В яркий осенний день мама, схватив меня за руку, выскочила из того подвала, и мы побежали по городу в военкомат. Маму гнали страх и надежда получить от папы письмо. Ее постоянное колебание – эвакуироваться или нет, бросать мать и тетю Лелю с детьми или нет, бросать семью дяди Славы или нет, и если всех бросить, то выдержит ли она дорогу с двумя детьми, одному из которых только что исполнилось три года, – окончилось. Она была готова бежать, бежать без оглядки.

Мы выскочили на мертвую базарную площадь, побежали по булыжной мостовой, залитой солнечным светом. Случайно повернув голову, мама вдруг увидела самолет. Он летел со стороны Сейма, очень низко и совершенно бесшумно. Чей самолет? Наш или немецкий? Обычно так низко летали наши «кукурузники». Вдруг мама сильно дернула меня за руку, мы вскочили во двор военкомата и прижались к забору. Самолет пролетел.

– Он стрелял, – прошептала мама.

Нет, я выстрелов не слышала, я вообще ничего не поняла: к нам всего-то бесшумно подкрался странный самолет с двухэтажными крыльями.

– Сейчас вернется, – тихо сказала мама.

Самолет не вернулся, и мы помчались по гулким, пустым коридорам военкомата. Мама открывала одну дверь за другой – пусто, в дальней комнате стоял мужчина в полувоенной форме, он оглянулся на нас, не прекращая торопливо засовывать в сумку бумаги, и, не дожидаясь маминого вопроса, быстро проговорил:

– Сейчас звонил в Глухов, там сняли трубку, услышал… – мне показалось, он сказал «немецкий лай», – слышал звуки выстрелов.

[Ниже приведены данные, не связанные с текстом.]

Fatty acid biosynthesis, elongation (module M00083, complete in this genome):
1. Acetyl-[acyl-carrier protein] + Malonyl-[acyl-carrier protein] => Acetoacetyl-[acp]. Acetyl-[acyl-carrier protein] + Malonyl-[acyl-carrier protein] <=> Acetoacetyl-[acp] + CO2 + Acyl-carrier protein (R04355, EC 2.3.1.179). Catalysed by 3-oxoacyl-[acyl-carrier-protein] synthase II: 125186211, 125188702, 125191917, 125191920, 125196886, 125206998, 125210404, 125212185, 125212354, 125215511, 125215559, 125215612, 125215739, 125215740, 125216292, 125216751.
2. Acetoacetyl-[acp] => (3R)-3-Hydroxybutanoyl-[acyl-carrier protein]. (3R)-3-Hydroxybutanoyl-[acyl-carrier protein] + NADP+ <=> Acetoacetyl-[acp] + NADPH + H+ (R04533, EC 1.1.1.100). Catalysed by 3-oxoacyl-[acyl-carrier protein] reductase: 125204184, 125205611, 125205729, 125208874, 125210766, 125211896.
3. (3R)-3-Hydroxybutanoyl-[acyl-carrier protein] => But-2-enoyl-[acyl-carrier protein]. (3R)-3-Hydroxybutanoyl-[acyl-carrier protein] <=> But-2-enoyl-[acyl-carrier protein] + H2O (R04428, EC 4.2.1.59). Catalysed by 3-hydroxyacyl-[acyl-carrier-protein] dehydratase: 125211668, 125219044, 125222702.
4. But-2-enoyl-[acyl-carrier protein] => Butyryl-[acp]. Butyryl-[acp] + NAD+ <=> But-2-enoyl-[acyl-carrier protein] + NADH + H+ (R04429, EC 1.3.1.9). Catalysed by enoyl-[acyl-carrier protein] reductase I: 125187061, 125210931, 125220956. Alternatively: Butyryl-[acp] + NADP+ <=> But-2-enoyl-[acyl-carrier protein] + NADPH + H+ (R04430, EC 1.3.1.10, 1.3.1.-). Catalysed by enoyl-[acyl-carrier protein] reductase I: 125187061, 125210931, 125220956; mitochondrial enoyl-[acyl-carrier protein] reductase / trans-2-enoyl-CoA reductase: 125192481.
5. Butyryl-[acp] + Malonyl-[acyl-carrier protein] => 3-Oxohexanoyl-[acp]. Butyryl-[acp] + Malonyl-[acyl-carrier protein] <=> 3-Oxohexanoyl-[acp] + CO2 + Acyl-carrier protein (R04952, EC 2.3.1.179). Catalysed by 3-oxoacyl-[acyl-carrier-protein] synthase II: 125186211, 125188702, 125191917, 125191920, 125196886, 125206998, 125210404, 125212185, 125212354, 125215511, 125215559, 125215612, 125215739, 125215740, 125216292, 125216751.
6. 3-Oxohexanoyl-[acp] => (3R)-3-Hydroxyhexanoyl-[acyl-carrier protein]. (3R)-3-Hydroxyhexanoyl-[acyl-carrier protein] + NADP+ <=> 3-Oxohexanoyl-[acp] + NADPH + H+ (R04953, EC 1.1.1.100). Catalysed by 3-oxoacyl-[acyl-carrier protein] reductase: 125204184, 125205611, 125205729, 125208874, 125210766, 125211896.
7. (3R)-3-Hydroxyhexanoyl-[acyl-carrier protein] => trans-Hex-2-enoyl-[acp]. (3R)-3-Hydroxyhexanoyl-[acyl-carrier protein] <=> trans-Hex-2-enoyl-[acp] + H2O (R04954, EC 4.2.1.59). Catalysed by 3-hydroxyacyl-[acyl-carrier-protein] dehydratase: 125211668, 125219044, 125222702.
8. trans-Hex-2-enoyl-[acp] => Hexanoyl-[acp]. Hexanoyl-[acp] + NAD+ <=> trans-Hex-2-enoyl-[acp] + NADH + H+ (R04955, EC 1.3.1.9). Catalysed by enoyl-[acyl-carrier protein] reductase I: 125187061, 125210931, 125220956. Alternatively: Hexanoyl-[acp] + NADP+ <=> trans-Hex-2-enoyl-[acp] + NADPH + H+ (R04956, EC 1.3.1.10, 1.3.1.-). Catalysed by enoyl-[acyl-carrier protein] reductase I: 125187061, 125210931, 125220956; mitochondrial enoyl-[acyl-carrier protein] reductase / trans-2-enoyl-CoA reductase: 125192481.
9. Hexanoyl-[acp] + Malonyl-[acyl-carrier protein] => 3-Oxooctanoyl-[acp]. Hexanoyl-[acp] + Malonyl-[acyl-carrier protein] <=> 3-Oxooctanoyl-[acp] + CO2 + Acyl-carrier protein (R04957, EC 2.3.1.179). Catalysed by 3-oxoacyl-[acyl-carrier-protein] synthase II: 125186211, 125188702, 125191917, 125191920, 125196886, 125206998, 125210404, 125212185, 125212354, 125215511, 125215559, 125215612, 125215739, 125215740, 125216292, 125216751.
10. 3-Oxooctanoyl-[acp] => (3R)-3-Hydroxyoctanoyl-[acyl-carrier protein]. (3R)-3-Hydroxyoctanoyl-[acyl-carrier protein] + NADP+ <=> 3-Oxooctanoyl-[acp] + NADPH + H+ (R04536, EC 1.1.1.100). Catalysed by 3-oxoacyl-[acyl-carrier protein] reductase: 125204184, 125205611, 125205729, 125208874, 125210766, 125211896.
11. (3R)-3-Hydroxyoctanoyl-[acyl-carrier protein] => trans-Oct-2-enoyl-[acp]. (3R)-3-Hydroxyoctanoyl-[acyl-carrier protein] <=> trans-Oct-2-enoyl-[acp] + H2O (R04537, EC 4.2.1.59). Catalysed by 3-hydroxyacyl-[acyl-carrier-protein] dehydratase: 125211668, 125219044, 125222702.
12. trans-Oct-2-enoyl-[acp] => Octanoyl-[acp]. Octanoyl-[acp] + NAD+ <=> trans-Oct-2-enoyl-[acp] + NADH + H+ (R04958, EC 1.3.1.9). Catalysed by enoyl-[acyl-carrier protein] reductase I: 125187061, 125210931, 125220956. Alternatively: Octanoyl-[acp] + NADP+ <=> trans-Oct-2-enoyl-[acp] + NADPH + H+ (R04959, EC 1.3.1.10, 1.3.1.-). Catalysed by enoyl-[acyl-carrier protein] reductase I: 125187061, 125210931, 125220956; mitochondrial enoyl-[acyl-carrier protein] reductase / trans-2-enoyl-CoA reductase: 125192481.
13. Octanoyl-[acp] + Malonyl-[acyl-carrier protein] => 3-Oxodecanoyl-[acp]. Octanoyl-[acp] + Malonyl-[acyl-carrier protein] <=> 3-Oxodecanoyl-[acp] + CO2 + Acyl-carrier protein (R04960, EC 2.3.1.179). Catalysed by 3-oxoacyl-[acyl-carrier-protein] synthase II: 125186211, 125188702, 125191917, 125191920, 125196886, 125206998, 125210404, 125212185, 125212354, 125215511, 125215559, 125215612, 125215739, 125215740, 125216292, 125216751.
14. 3-Oxodecanoyl-[acp] => (3R)-3-Hydroxydecanoyl-[acyl-carrier protein]. (3R)-3-Hydroxydecanoyl-[acyl-carrier protein] + NADP+ <=> 3-Oxodecanoyl-[acp] + NADPH (R04534, EC 1.1.1.100). Catalysed by 3-oxoacyl-[acyl-carrier protein] reductase: 125204184, 125205611, 125205729, 125208874, 125210766, 125211896.
15. (3R)-3-Hydroxydecanoyl-[acyl-carrier protein] => trans-Dec-2-enoyl-[acp]. (3R)-3-Hydroxydecanoyl-[acyl-carrier protein] <=> trans-Dec-2-enoyl-[acp] + H2O (R04535, EC 4.2.1.59). Catalysed by 3-hydroxyacyl-[acyl-carrier-protein] dehydratase: 125211668, 125219044, 125222702.
16. trans-Dec-2-enoyl-[acp] => Decanoyl-[acp]. Decanoyl-[acp] + NAD+ <=> trans-Dec-2-enoyl-[acp] + NADH + H+ (R04961, EC 1.3.1.9). Catalysed by enoyl-[acyl-carrier protein] reductase I: 125187061, 125210931, 125220956. Alternatively: Decanoyl-[acp] + NADP+ <=> trans-Dec-2-enoyl-[acp] + NADPH + H+ (R04962, EC 1.3.1.10, 1.3.1.-). Catalysed by enoyl-[acyl-carrier protein] reductase I: 125187061, 125210931, 125220956; mitochondrial enoyl-[acyl-carrier protein] reductase / trans-2-enoyl-CoA reductase: 125192481.
17. Decanoyl-[acp] + Malonyl-[acyl-carrier protein] => 3-Oxododecanoyl-[acp]. Decanoyl-[acp] + Malonyl-[acyl-carrier protein] <=> 3-Oxododecanoyl-[acp] + CO2 + Acyl-carrier protein (R04963, EC 2.3.1.179). Catalysed by 3-oxoacyl-[acyl-carrier-protein] synthase II: 125186211, 125188702, 125191917, 125191920, 125196886, 125206998, 125210404, 125212185, 125212354, 125215511, 125215559, 125215612, 125215739, 125215740, 125216292, 125216751.
18. 3-Oxododecanoyl-[acp] => (3R)-3-Hydroxydodecanoyl-[acyl-carrier protein]. (3R)-3-Hydroxydodecanoyl-[acyl-carrier protein] + NADP+ <=> 3-Oxododecanoyl-[acp] + NADPH + H+ (R04964, EC 1.1.1.100). Catalysed by 3-oxoacyl-[acyl-carrier protein] reductase: 125204184, 125205611, 125205729, 125208874, 125210766, 125211896.
19. (3R)-3-Hydroxydodecanoyl-[acyl-carrier protein] => trans-Dodec-2-enoyl-[acp]. (3R)-3-Hydroxydodecanoyl-[acyl-carrier protein] <=> trans-Dodec-2-enoyl-[acp] + H2O (R04965, EC 4.2.1.59). Catalysed by 3-hydroxyacyl-[acyl-carrier-protein] dehydratase: 125211668, 125219044, 125222702.
20. trans-Dodec-2-enoyl-[acp] => Dodecanoyl-[acyl-carrier protein]. Dodecanoyl-[acyl-carrier protein] + NAD+ <=> trans-Dodec-2-enoyl-[acp] + NADH + H+ (R04724, EC 1.3.1.9). Catalysed by enoyl-[acyl-carrier protein] reductase I: 125187061, 125210931, 125220956. Alternatively: Dodecanoyl-[acyl-carrier protein] + NADP+ <=> trans-Dodec-2-enoyl-[acp] + NADPH + H+ (R04725, EC 1.3.1.10, 1.3.1.-). Catalysed by enoyl-[acyl-carrier protein] reductase I: 125187061, 125210931, 125220956; mitochondrial enoyl-[acyl-carrier protein] reductase / trans-2-enoyl-CoA reductase: 125192481.
21. Dodecanoyl-[acyl-carrier protein] + Malonyl-[acyl-carrier protein] => 3-Oxotetradecanoyl-[acp]. Dodecanoyl-[acyl-carrier protein] + Malonyl-[acyl-carrier protein] <=> 3-Oxotetradecanoyl-[acp] + CO2 + Acyl-carrier protein (R04726, EC 2.3.1.179). Catalysed by 3-oxoacyl-[acyl-carrier-protein] synthase II: 125186211, 125188702, 125191917, 125191920, 125196886, 125206998, 125210404, 125212185, 125212354, 125215511, 125215559, 125215612, 125215739, 125215740, 125216292, 125216751.
22. 3-Oxotetradecanoyl-[acp] => (3R)-3-Hydroxytetradecanoyl-[acyl-carrier protein]. (3R)-3-Hydroxytetradecanoyl-[acyl-carrier protein] + NADP+ <=> 3-Oxotetradecanoyl-[acp] + NADPH + H+ (R04566, EC 1.1.1.100). Catalysed by 3-oxoacyl-[acyl-carrier protein] reductase: 125204184, 125205611, 125205729, 125208874, 125210766, 125211896.
23. (3R)-3-Hydroxytetradecanoyl-[acyl-carrier protein] => trans-Tetradec-2-enoyl-[acp]. (3R)-3-Hydroxytetradecanoyl-[acyl-carrier protein] <=> trans-Tetradec-2-enoyl-[acp] + H2O (R04568, EC 4.2.1.59). Catalysed by 3-hydroxyacyl-[acyl-carrier-protein] dehydratase: 125211668, 125219044, 125222702.
24. trans-Tetradec-2-enoyl-[acp] => Tetradecanoyl-[acp]. Tetradecanoyl-[acp] + NAD+ <=> trans-Tetradec-2-enoyl-[acp] + NADH + H+ (R04966, EC 1.3.1.9). Catalysed by enoyl-[acyl-carrier protein] reductase I: 125187061, 125210931, 125220956. Alternatively: Tetradecanoyl-[acp] + NADP+ <=> trans-Tetradec-2-enoyl-[acp] + NADPH + H+ (R04967, EC 1.3.1.10, 1.3.1.-). Catalysed by enoyl-[acyl-carrier protein] reductase I: 125187061, 125210931, 125220956; mitochondrial enoyl-[acyl-carrier protein] reductase / trans-2-enoyl-CoA reductase: 125192481.
25. Tetradecanoyl-[acp] + Malonyl-[acyl-carrier protein] => 3-Oxohexadecanoyl-[acp]. Tetradecanoyl-[acp] + Malonyl-[acyl-carrier protein] <=> 3-Oxohexadecanoyl-[acp] + CO2 + Acyl-carrier protein (R04968, EC 2.3.1.179). Catalysed by 3-oxoacyl-[acyl-carrier-protein] synthase II: 125186211, 125188702, 125191917, 125191920, 125196886, 125206998, 125210404, 125212185, 125212354, 125215511, 125215559, 125215612, 125215739, 125215740, 125216292, 125216751.
26. 3-Oxohexadecanoyl-[acp] => (3R)-3-Hydroxypalmitoyl-[acyl-carrier protein]. (3R)-3-Hydroxypalmitoyl-[acyl-carrier protein] + NADP+ <=> 3-Oxohexadecanoyl-[acp] + NADPH + H+ (R04543, EC 1.1.1.100). Catalysed by 3-oxoacyl-[acyl-carrier protein] reductase: 125204184, 125205611, 125205729, 125208874, 125210766, 125211896.
27. (3R)-3-Hydroxypalmitoyl-[acyl-carrier protein] => trans-Hexadec-2-enoyl-[acp]. (3R)-3-Hydroxypalmitoyl-[acyl-carrier protein] <=> trans-Hexadec-2-enoyl-[acp] + H2O (R04544, EC 4.2.1.59). Catalysed by 3-hydroxyacyl-[acyl-carrier-protein] dehydratase: 125211668, 125219044, 125222702.
28. trans-Hexadec-2-enoyl-[acp] => Hexadecanoyl-[acp]. Hexadecanoyl-[acp] + NAD+ <=> trans-Hexadec-2-enoyl-[acp] + NADH + H+ (R04969, EC 1.3.1.9). Catalysed by enoyl-[acyl-carrier protein] reductase I: 125187061, 125210931, 125220956. Alternatively: Hexadecanoyl-[acp] + NADP+ <=> trans-Hexadec-2-enoyl-[acp] + NADPH + H+ (R04970, EC 1.3.1.10, 1.3.1.-). Catalysed by enoyl-[acyl-carrier protein] reductase I: 125187061, 125210931, 125220956; mitochondrial enoyl-[acyl-carrier protein] reductase / trans-2-enoyl-CoA reductase: 125192481.
A KEGG organism pathway
Organism: Glaesserella parasuis SH03 (Prokaryotes > Bacteria > other Gammaproteobacteria > Glaesserella)

## Interactions and regulation (reference wiring, genes placed by orthology)
* Maltose activates malE.
* D-Ribose activates JL26_10105 [rbsB]/JL26_09635 [rbsB].
* D-Galactose activates JL26_03650 [mglB].
* Dipeptide activates JL26_01530 [dppA]/JL26_05600 [dppA]/JL26_11370 [dppA].

## Genes
* malE (JL26_04845): sugar ABC transporter substrate-binding protein [K10108]
* JL26_10105: LacI family transcriptional regulator [K10439]
* JL26_09635: D-ribose transporter subunit RbsB [K10439]
* JL26_03650: sugar ABC transporter substrate-binding protein [K10540]
* JL26_01530: peptide transporter [K12368]
* JL26_05600: peptide transporter [K12368]
* JL26_11370: peptide transporter [K12368]

Name of this pathway: Bacterial chemotaxis - Glaesserella parasuis SH03
KEGG pathway hpas02030
Class: Cellular Processes > Cell motility
  alpha-D-Galactosyl-(1->4)-beta-D-galactosyl-(1->4)-beta-D-glucosyl-(1<->1)-ceramide <=> Lactosylceramide. alpha-D-Galactosyl-(1->4)-beta-D-galactosyl-(1->4)-beta-D-glucosyl-(1<->1)-ceramide + H2O <=> D-Galactose + Lactosylceramide (R03618, EC 3.2.1.22). Catalysed by alpha-galactosidase: rafA.
  (2S,3S)-3-Hydroxy-2-methylbutanoyl-CoA <=> 2-Methylacetoacetyl-CoA. (2S,3S)-3-Hydroxy-2-methylbutanoyl-CoA + NAD+ <=> 2-Methylacetoacetyl-CoA + NADH + H+ (R04203, EC 1.1.1.35). Catalysed by 3-hydroxyacyl-CoA dehydrogenase / enoyl-CoA hydratase / 3-hydroxybutyryl-CoA epimerase: fadJ; 3-hydroxyacyl-CoA dehydrogenase / enoyl-CoA hydratase / 3-hydroxybutyryl-CoA epimerase / enoyl-CoA isomerase: fadB.
  (2S,3S)-3-Hydroxy-2-methylbutanoyl-CoA <=> 2-Methylbut-2-enoyl-CoA. (2S,3S)-3-Hydroxy-2-methylbutanoyl-CoA <=> 2-Methylbut-2-enoyl-CoA + H2O (R04204, EC 4.2.1.17). Catalysed by 3-hydroxyacyl-CoA dehydrogenase / enoyl-CoA hydratase / 3-hydroxybutyryl-CoA epimerase: fadJ; 3-hydroxyacyl-CoA dehydrogenase / enoyl-CoA hydratase / 3-hydroxybutyryl-CoA epimerase / enoyl-CoA isomerase: fadB.
  2-Methylbut-2-enoyl-CoA <=> (S)-2-Methylbutanoyl-CoA. (S)-2-Methylbutanoyl-CoA + Acceptor <=> 2-Methylbut-2-enoyl-CoA + Reduced acceptor (R03172, EC 1.3.8.7). Catalysed by acyl-CoA dehydrogenase: mmgC_1, mmgC_2.
  3-(3-Hydroxyphenyl)propanoic acid <=> 3-(2,3-Dihydroxyphenyl)propanoate. 3-(3-Hydroxyphenyl)propanoic acid + Oxygen + NADH + H+ <=> 3-(2,3-Dihydroxyphenyl)propanoate + H2O + NAD+ (R06786, EC 1.14.13.127). Catalysed by 3-(3-hydroxy-phenyl)propionate hydroxylase: mhpA.
  L-Selenocysteine <=> L-Selenocystathionine. O-Phosphorylhomoserine + L-Selenocysteine <=> L-Selenocystathionine + Orthophosphate (R04944, EC 2.5.1.48). Catalysed by cystathionine gamma-synthase: metB.
  L-Selenocystathionine <=> Selenohomocysteine. L-Selenocystathionine + H2O <=> Selenohomocysteine + Ammonia + Pyruvate (R04941, EC 4.4.1.13). Catalysed by cysteine-S-conjugate beta-lyase: metC, mccB_2.
  Selenohomocysteine <=> L-Selenomethionine. Selenohomocysteine + 5-Methyltetrahydropteroyltri-L-glutamate <=> L-Selenomethionine + Tetrahydropteroyltri-L-glutamate (R09365, EC 2.1.1.13, 2.1.1.14). Catalysed by 5-methyltetrahydrofolate--homocysteine methyltransferase: metH; 5-methyltetrahydropteroyltriglutamate--homocysteine methyltransferase: xecA1.
  L-Selenomethionine <=> Selenomethionyl-tRNA(Met). ATP + L-Selenomethionine + tRNA(Met) <=> AMP + Diphosphate + Selenomethionyl-tRNA(Met) (R04773, EC 6.1.1.10). Catalysed by methionyl-tRNA synthetase: metG (Vspart_01053).
  L-Selenocysteine <=> L-Selenocystathionine. O-Succinyl-L-homoserine + L-Selenocysteine <=> L-Selenocystathionine + Succinate (R04946, EC 2.5.1.48). Catalysed by cystathionine gamma-synthase: metB.
  2',3'-Cyclic GMP <=> Guanosine 3'-phosphate. 2',3'-Cyclic GMP + H2O <=> Guanosine 3'-phosphate (R05135, EC 3.1.4.16). Catalysed by 2',3'-cyclic-nucleotide 2'-phosphodiesterase / 3'-nucleotidase: cpdB.
  Guanosine 3'-phosphate <=> Guanosine. Guanosine 3'-phosphate + H2O <=> Guanosine + Orthophosphate (R02148, EC 3.1.3.6). Catalysed by 2',3'-cyclic-nucleotide 2'-phosphodiesterase / 3'-nucleotidase: cpdB; 5'/3'-nucleotidase: surE.
  trans-3-Chloroallyl aldehyde <=> trans-3-Chloro-2-propene-1-ol. trans-3-Chloro-2-propene-1-ol + NAD+ <=> trans-3-Chloroallyl aldehyde + NADH + H+ (R05233, EC 1.1.1.1). Catalysed by S-(hydroxymethyl)glutathione dehydrogenase / alcohol dehydrogenase: frmA; acetaldehyde dehydrogenase / alcohol dehydrogenase: adhE_1.
  cis-3-Chloroallyl aldehyde <=> cis-3-Chloro-2-propene-1-ol. cis-3-Chloro-2-propene-1-ol + NAD+ <=> cis-3-Chloroallyl aldehyde + NADH + H+ (R05234, EC 1.1.1.1). Catalysed by S-(hydroxymethyl)glutathione dehydrogenase / alcohol dehydrogenase: frmA; acetaldehyde dehydrogenase / alcohol dehydrogenase: adhE_1.
  Reduced riboflavin <=> Riboflavin. Reduced riboflavin + NADP+ <=> Riboflavin + NADPH + H+ (R05707, EC 1.5.1.41). Catalysed by NAD(P)H-flavin reductase: fre.
  D-Sorbitol <=> Sorbitol 6-phosphate. Protein N(pi)-phospho-L-histidine + D-Sorbitol <=> Protein histidine + Sorbitol 6-phosphate (R05820, EC 2.7.1.198). Catalysed by glucitol/sorbitol PTS system EIIA component: Vspart_04250, Vspart_04256; glucitol/sorbitol PTS system EIIB component: srlE_1 (Vspart_03372), srlE_2 (Vspart_04251), srlE_3 (Vspart_04257); glucitol/sorbitol PTS system EIIC component: srlA_1 (Vspart_03371), srlA_2 (Vspart_04252), srlA_3 (Vspart_04258).
  Sorbitol 6-phosphate <=> D-Fructose 6-phosphate. Sorbitol 6-phosphate + NAD+ <=> D-Fructose 6-phosphate + NADH + H+ (R07133, EC 1.1.1.140). Catalysed by sorbitol-6-phosphate 2-dehydrogenase: srlD (Vspart_04255).
  1-(1-Alkenyl)-sn-glycero-3-phosphoethanolamine <=> O-1-Alk-1-enyl-2-acyl-sn-glycero-3-phosphoethanolamine. O-1-Alk-1-enyl-2-acyl-sn-glycero-3-phosphoethanolamine + H2O <=> 1-(1-Alkenyl)-sn-glycero-3-phosphoethanolamine + Carboxylate (R07379, EC 3.1.1.4). Catalysed by phospholipase A1/A2: pldA.
  Reduced riboflavin <=> Riboflavin. Reduced riboflavin + NAD+ <=> Riboflavin + NADH + H+ (R09750, EC 1.5.1.41). Catalysed by NAD(P)H-flavin reductase: fre.
  Linamarin <=> Acetone cyanohydrin. Linamarin + H2O <=> Acetone cyanohydrin + beta-D-Glucose (R10040, EC 3.2.1.21). Catalysed by beta-glucosidase: Vspart_04272; beta-glucosidase: bglB_2.
  Propane-1,2-diol <=> Hydroxyacetone. Propane-1,2-diol + NAD+ <=> Hydroxyacetone + NADH + H+ (R10717, EC 1.1.1.6). Catalysed by glycerol dehydrogenase: dhaD.
  (S)-2-Aminobutanoate <=> 2-Oxobutanoate. (S)-2-Aminobutanoate + 2-Oxoglutarate <=> 2-Oxobutanoate + L-Glutamate (R10991, EC 2.6.1.42). Catalysed by branched-chain amino acid aminotransferase: ilvE_1, ilvE_2.
  (S)-2-Aminobutanoate <=> gamma-L-Glutamyl-L-2-aminobutyrate. ATP + L-Glutamate + (S)-2-Aminobutanoate <=> ADP + Orthophosphate + gamma-L-Glutamyl-L-2-aminobutyrate (R10993, EC 6.3.2.2). Catalysed by glutamate---cysteine ligase: gshA.
  gamma-L-Glutamyl-L-2-aminobutyrate <=> Ophthalmate. ATP + gamma-L-Glutamyl-L-2-aminobutyrate + Glycine <=> ADP + Orthophosphate + Ophthalmate (R10994, EC 6.3.2.3). Catalysed by glutathione synthase: gshB.
  Oxamate <=> Oxalate. Oxamate + H2O <=> Oxalate + Ammonia (R11617, EC 3.5.1.126). Catalysed by oxamate amidohydrolase: ywrD (Vspart_04150).
  H. pylori KDO2-lipid IVA <=> Stearoyl-KDO2-lipid IVA. Octadecanoyl-[acyl-carrier protein] + H. pylori KDO2-lipid IVA <=> Stearoyl-KDO2-lipid IVA + Acyl-carrier protein (R12193, EC 2.3.1.-). Catalysed by Kdo2-lipid IVA lauroyltransferase/acyltransferase: htrB.
  Acyl-[acyl-carrier protein] <=> Acyl phosphate. Acyl-[acyl-carrier protein] + Orthophosphate <=> Acyl phosphate + Acyl-carrier protein (R12240, EC 2.3.1.274). Catalysed by phosphate acyltransferase: plsX (Vspart_02229).
  Daidzin <=> Daidzein. Daidzin + H2O <=> Daidzein + beta-D-Glucose (R13051, EC 3.2.1.21). Catalysed by beta-glucosidase: Vspart_04272; beta-glucosidase: bglB_2.
  Acyl-[acyl-carrier protein] + Malonyl-[acyl-carrier protein] <=> 3-Oxoacyl-[acyl-carrier protein] + CO2 + Acyl-carrier protein (R02768, EC 2.3.1.179, 2.3.1.41). Catalysed by 3-oxoacyl-[acyl-carrier-protein] synthase I: fabB; 3-oxoacyl-[acyl-carrier-protein] synthase II: fabF_1, fabF_2, pigJB, fabF_3, fabF_4.

[Other genes on the map]
  Vspart_01347: cyd operon protein YbgT [K00424; EC 7.1.1.7]
  atpB (Vspart_03432): F-ATPase subunit 6 [K02108]
  atpF (Vspart_03430): F-type ATPase subunit b [K02109]
  atpE (Vspart_03431): Lipid-binding protein [K02110]
  atpA (Vspart_03428): ATP synthase subunit alpha [K02111; EC 7.1.2.2, 7.2.2.1]
  atpD (Vspart_03426): ATP synthase subunit beta [K02112; EC 7.1.2.2, 7.2.2.1]
  atpH (Vspart_03429): F-type ATPase subunit delta [K02113]
  atpC (Vspart_03425): F-ATPase epsilon subunit [K02114]
  atpG (Vspart_03427): F-ATPase gamma subunit [K02115]
  cyoC (Vspart_04512): Cytochrome o ubiquinol oxidase subunit 3 [K02299]
  cyoD (Vspart_04511): Cytochrome o ubiquinol oxidase protein CyoD [K02300]
  nagB (Vspart_01260): Glucosamine-6-phosphate deaminase [K02564; EC 3.5.99.6]
  rfaF (Vspart_00158): ADP-heptose--LPS heptosyltransferase 2 [K02843; EC 2.4.99.24]
  Vspart_00156: putative O-glycosylation ligase, exosortase A-associated [K02847; EC 2.4.99.26]
  ftsI (Vspart_02633): Peptidoglycan synthase FtsI precursor [K03587; EC 3.4.16.4]
  ndh (Vspart_01300): NADH dehydrogenase [K03885; EC 1.6.5.9]
  mrcB (Vspart_00590): Murein polymerase [K05365; EC 2.4.99.28, 3.4.16.4]
  mrcA (Vspart_00297): Penicillin-binding protein 1A [K05366; EC 2.4.99.28, 3.4.16.4]
  pbpF (Vspart_01245): Penicillin-binding protein F [K05367; EC 2.4.99.28]
  spoVD (Vspart_00960): Sporulation-specific penicillin-binding protein [K05515; EC 3.4.16.4]
  dacA (Vspart_00957): D-alanyl-D-alanine carboxypeptidase DacA precursor [K07258; EC 3.4.16.4]
  dacB (Vspart_00602): D-alanyl-D-alanine carboxypeptidase DacB precursor [K07259; EC 3.4.16.4, 3.4.21.-]
  Vspart_00628: Putative lipid carrier protein [K24843]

Немцы уже в Глухове! Тридцать километров! Не помня себя, мы выскочили на улицу и вновь побежали по мертвому городу, залитому солнечным светом. Теперь хотелось только одного – успеть добежать до нашего подвала. Глухие ставни на окнах, глухие заборы, одинаковые, вымершие дома. Вдоль желтой улицы стояли в ряд желтые деревья, а листья смотрели хищно и зло. Такими деревья я увидела еще раз, во время Чернобыльской катастрофы. Тогда, в 1986 году, они налились хищной жирной зеленью, зажили своей особой жизнью, вызывая удивление и страх, они уже не составляли с нами единое целое, а хищно зеленели наперекор людскому горю.

И еще: горит Коренево. Это второе по силе детское впечатление, после тяжелого протяжного вздоха папы на лестнице ленинградского дома…

Толпа женщин стоит поздним вечером на пыльной улице, все смотрят в сторону Сейма, молчат. Там, на горизонте, красное зарево. Пожар.

– Коренево горит, – произносит Гурьян Тихонович.

Я понимаю: это конец. Это страх, пустота и безысходное отчаяние. Горит прежняя жизнь – наша станция, где мы садились на «кукушку», наша связь с Ленинградом, с папой. Гурьян Тихонович, сапожник, единственный мужчина на нашей улице, щуплый, с изувеченной ногой, сказал, растягивая слова:

– Ничего, ничего. Наша будет победа. Наши сейчас заманивают его, заманивают, как тогда француза, заманивают, – он показывает рукой, как заманивают, – а потом, как ударят морозы, попрут его обратно. И чем дальше он зайдет, тем хуже для него. Провалится.

– Дай-то Бог, – говорит тетя Леля.

В пять часов утра в Рыльск въехали на мотоциклах немцы. В серых касках, с автоматами наготове. Они въехали со стороны Крупецкого шляха и прочесали все улицы.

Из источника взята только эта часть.